Doctors told Mariotti to keep his hand pushed inwards and fingers moving so they didn't freeze up.
"Every day, I reminded myself that I couldn't take my hand out because it was in a pocket. I was terrified I'd break the stitches and damage my chances of recovery," Mariotti said. "The pain was unforgettable and unbearable. I struggled to sleep because I couldn't turn on my side or lie on my front."
Carlos underwent two further operations in May 2016, the first to remove his hand from his abdomen, with the skin of his abdomen covering the back of the hand.
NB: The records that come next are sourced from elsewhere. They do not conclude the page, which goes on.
L-serine biosynthetic process
Candidozyma auris, Gene Ontology annotations

The chemical reactions and pathways resulting in the formation of L-serine.

Identifier: GO:0006564
Synonyms: L-serine anabolism; L-serine biosynthesis; L-serine formation; L-serine synthesis
Parent terms: is a L-serine metabolic process; is a serine family amino acid biosynthetic process; is a proteinogenic amino acid biosynthetic process
Aspect: biological process
Evidence codes: IEA electronic annotation

Genes annotated directly (1):
- CJI97_003156: acts upstream of or within, IEA
# IBIDS syndrome

Organism: Homo sapiens
Source: Enrichr library Rare Diseases GeneRIF ARCHS4 Predictions
Set type: genes associated with a disease
Resource: https://www.ncbi.nlm.nih.gov/gene/about-generif

Genes (200):
ABCF2, ACTN1, ADAM15, ADAM9, ADAMTS2, AKT1S1, AP1S1, AP2S1, ARSJ, ATAD3A, BAX, BCAR1, BCAR3, BDKRB2, BMP1, BPNT1, C11orf24, CALR, CALU, CAPN2, CAV1, CAVIN1, CCBE1, CCND1, CD151,
CD248, CD276, CD59, CDC37, CDC42EP1, CHPF, CHPF2, CKAP4, CLMP, CNOT12, COL12A1, COL16A1, COL1A1, COL6A2, COL6A3, CREB3L1, CTB-50L17.10, CYFIP1, DAP, DRAP1, EFEMP2, EHD2, EIF6, EMC1, EMILIN1,
ENTREP3, EVC, EXT1, EXT2, FAM114A1, FAM20C, FBLIM1, FKBP10, FKBP9, FN1, FOSL1, FRMD6, FSTL1, GALNT5, GAS6, GATD1, GIPC1, GPC1, GPX8, HDLBP, HFE, HM13, HMGXB3, ICMT, IFNWP19,
IGFBP4, IGFBP6, IKBIP, IRAK1, ITGA3, ITGA5, ITGB1, ITGB5, KCNK2, KDELR1, KDELR2, KIRREL1, LAMC1, LAYN, LGALS1, LIMK1, LMNA, LOX, LOXL1, LOXL2, LRRC59, LTBP2, LTBR, LZTS2, MARVELD1,
MMP14, MMP2, MRC2, MRGPRF, MRPL4, MTG2, MXRA8, MYO1C, MYOF, NAGLU, NCLN, NDST1, NIBAN2, NOC2L, NPM3, NT5E, OSMR, P3H1, P3H3, P3H4, P4HB, PAMR1, PARVA, PCDHGB5, PCOLCE,
PDLIM4, PHLDA2, PHLDA3, PLCB3, PLCD3, PLIN3, PLOD1, PLOD3, PLPP2, PLXNA1, PLXNA3, PMPCA, POFUT1, POFUT2, PPP1R14B, PRRX2, PSMD2, PTK7, PXDN, RAB34, RCN3, RHBDF1, RHOC, RIN1, RNH1,
RRAS, S100A16, SACK1G, SCAMP4, SCARF2, SDF4, SEC61A1, SERINC2, SERPINH1, SHC1, SLC20A1, SLC35E1, SLC39A13, SLC39A7, SLC4A2, SLC52A2, SPOCD1, SRPX, STC2, SUMF2, SURF4, SYDE1, TBL2, TGFB1I1, TGFBI,
THOP1, TIMP2, TMED3, TMED9, TMEM119, TMEM132A, TMEM158, TNFRSF12A, TOMM40, TONSL, TPM4, TRAM2, TRAPPC5, TRIP6, TSPAN4, TUBB6, TWIST2, UBTD1, VASN, VEGFC, WNT5B, YIF1A, YIPF2, YKT6, ZNF469
Organism: Mus musculus
Source: ChIP-Atlas target genes
Method: ChIP-seq peaks within 1 kb of the transcription start site, averaged over public experiments; at most 1,000 genes are listed

Genes ranked by mean peak score (7):
Rps29, Parp2, Cyp24a1, Cyp7a1, Hpgds, Enpp2, Ugt1a1

Factor: Nr1i2 (nuclear receptor subfamily 1, group I, member 2)
TPPP3, TPX2, TRAF1, TREM1, TRIB1, TROAP, TRPA1, TRPM1, TSC22D3, TSPAN8, TSPYL2, TTK, TUBA1A, TUBA1B, TUBA1C, TUBA4A, TUBB, TUBB2A, TUBB2B, TUBB4B, TWIST1, TWIST2, TXN, TXNIP, TXNRD1,
TYMP, TYMS, TYROBP, UAP1, UBE2C, UBE2S, UBE2T, UCHL1, UCP1, UCP2, UHRF1, UPP1, VAMP5, VCAM1, VCAN, VEGFD, VEPH1, VGF, VIM, VMO1, VRK1, VSIG10L, VSIG4, VSIG8, VWA1,
VWF, WDR76, WEE1, WFDC1, WFDC12, WFDC2, WFDC5, WIF1, WNT10A, WNT4, XAF1, XKR4, XRCC2, YPEL2, ZBTB20, ZEB1, ZEB2, ZFAND2A, ZNF521, ZNF750, ZWINT
Compound: RO0324694-000
Species: Homo sapiens
Database: Probes & Drugs

Targets (4):
- PSMC3 (proteasome 26S subunit, ATPase 3): inhibitor; biochemical pActivity 5.72
- AIFM1 (apoptosis inducing factor mitochondria associated 1): inhibitor; biochemical pActivity 5.78
- LCK (LCK proto-oncogene, Src family tyrosine kinase): biochemical pActivity 5.75
- ACOX1 (acyl-CoA oxidase 1): inhibitor; biochemical pActivity 5.78
GIMAP4 (Homo sapiens): relations recorded in MSigDB transcription factor motif sets

GIMAP4 has its expression controlled by ETS1; HSF1; HSF2; SPI1.
Organism: Homo sapiens
Source: GenCC gene-disease validity submissions

Genes (1):
- FOCAD (focadhesin): moderate (autosomal recessive, Ambry Genetics); strong (autosomal recessive, PanelApp Australia) PMID:35864190

Disease: liver disease, severe congenital
Identifier: MONDO:0859273
Organism: Danio rerio
Source: FishEnrichr library GO Biological Process GeneRIF Predicted zscore
Set type: genes predicted for the term from their co-expression with genes already linked to it

Genes (97):
actl6a, ahctf1, ajuba, anln, arf1, arf5, ascl1a, ascl1b, aspm, aurkb, brca2, cad, carm1, ccndx, cdc25b, cdh2, cdk1, cdk2, cdkn1ca, cdx4, celf1, cemip2, chd7, chd8, cldnk,
dbx1b, dhfr, dla, dld, dpy30, dtl, eif1axb, epha4a, esco2, ewsr1a, fbl, fezf2, fgfr1a, fzd7a, gar1, gli2b, greb1, hcfc1a, hdac1, hells, her12, hmmr, hoxd4a, igf2bp1, jam2a,
kif11, meis3, meox1, metap2b, micall2b, msgn1, myf5, ncapd2, ncaph, neurog1, nkx6-2, nog1, nolc1, notch3, nucleolin, olig4, pak4, pard6gb, pcna, pitx3, plk1, poc1b, ppp1r14aa, prpf8, qki2,
racgap1, rarab, rax, rpl36, ryk, sae1, sass6, sec31a, selenoh, selenon, serpinh1b, smarca4a, smo, sox2, ssrp1a, tnpo2a, top2a, ube2ib, uhrf1, utp25, vangl2, yap1

Set: gliogenesis (GO:0042063)
Organism: Mus musculus
Source: MSigDB 2026.2.Mm, GO biological process

Members (9):
- Ccdc134 (coiled-coil domain containing 134)
- Cd300a (CD300A molecule)
- Cd300lf (CD300 molecule like family member F)
- Irf1 (interferon regulatory factor 1)
- Irf7 (interferon regulatory factor 7)
- Smad6 (SMAD family member 6)
- Smurf1 (SMAD specific E3 ubiquitin protein ligase 1)
- Smurf2 (SMAD specific E3 ubiquitin protein ligase 2)
- Tgfb1 (transforming growth factor, beta 1)

Set: GOBP_REGULATION_OF_MYD88_DEPENDENT_TOLL_LIKE_RECEPTOR_SIGNALING_PATHWAY
regulation of MyD88-dependent toll-like receptor signaling pathway
Exact source: GO:0034124
# positive regulation of membrane depolarization during cardiac muscle cell action potential

Organism: Mus musculus
Source: Gene Ontology annotations
Aspect: biological process
Evidence codes: IEA electronic annotation; ISO sequence orthology; ISS sequence or structural similarity

Any process that activates or increases the frequency, rate or extent of membrane depolarization during a cardiac muscle cell action potential.

Genes annotated directly (2):
- Ank3 (ankyrin 3, epithelial): involved in, ISS; ISO
- Rangrf (RAN guanine nucleotide release factor): involved in, IEA; ISO

Identifier: GO:1900827
Synonyms: up regulation of membrane depolarization during cardiac muscle cell action potential; up-regulation of membrane depolarization during cardiac muscle cell action potential; upregulation of membrane depolarization during cardiac muscle cell action potential
Parent terms: is a regulation of membrane depolarization during cardiac muscle cell action potential; is a positive regulation of membrane depolarization
Regulates: positively regulates membrane depolarization during cardiac muscle cell action potential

The third procedure, seven days later, involved splicing skin from Carlos's left thigh and grafting it onto his palm. Unfortunately, areas of the transplant died within a few days and sections of the damaged skin had to be cut from the palm.
Doctors shaped it like a boxing glove with a small thumb and puffy flesh where his fingers used to be. They also used skin from his thigh for the procedure.
They hope to pioneer a surgery in the future that will restore full use of Mariotti's fingers.
Mariotti's family has started a campaign to help pay for the surgery as the previous surgeries were performed out of the kindness of Dr. Brandao's heart.
"I never imagined in my wildest dreams that doctors would take this incredible step to save my hand. Now I want to complete the journey, rebuild my life and return to work to support my family," Mariotti said.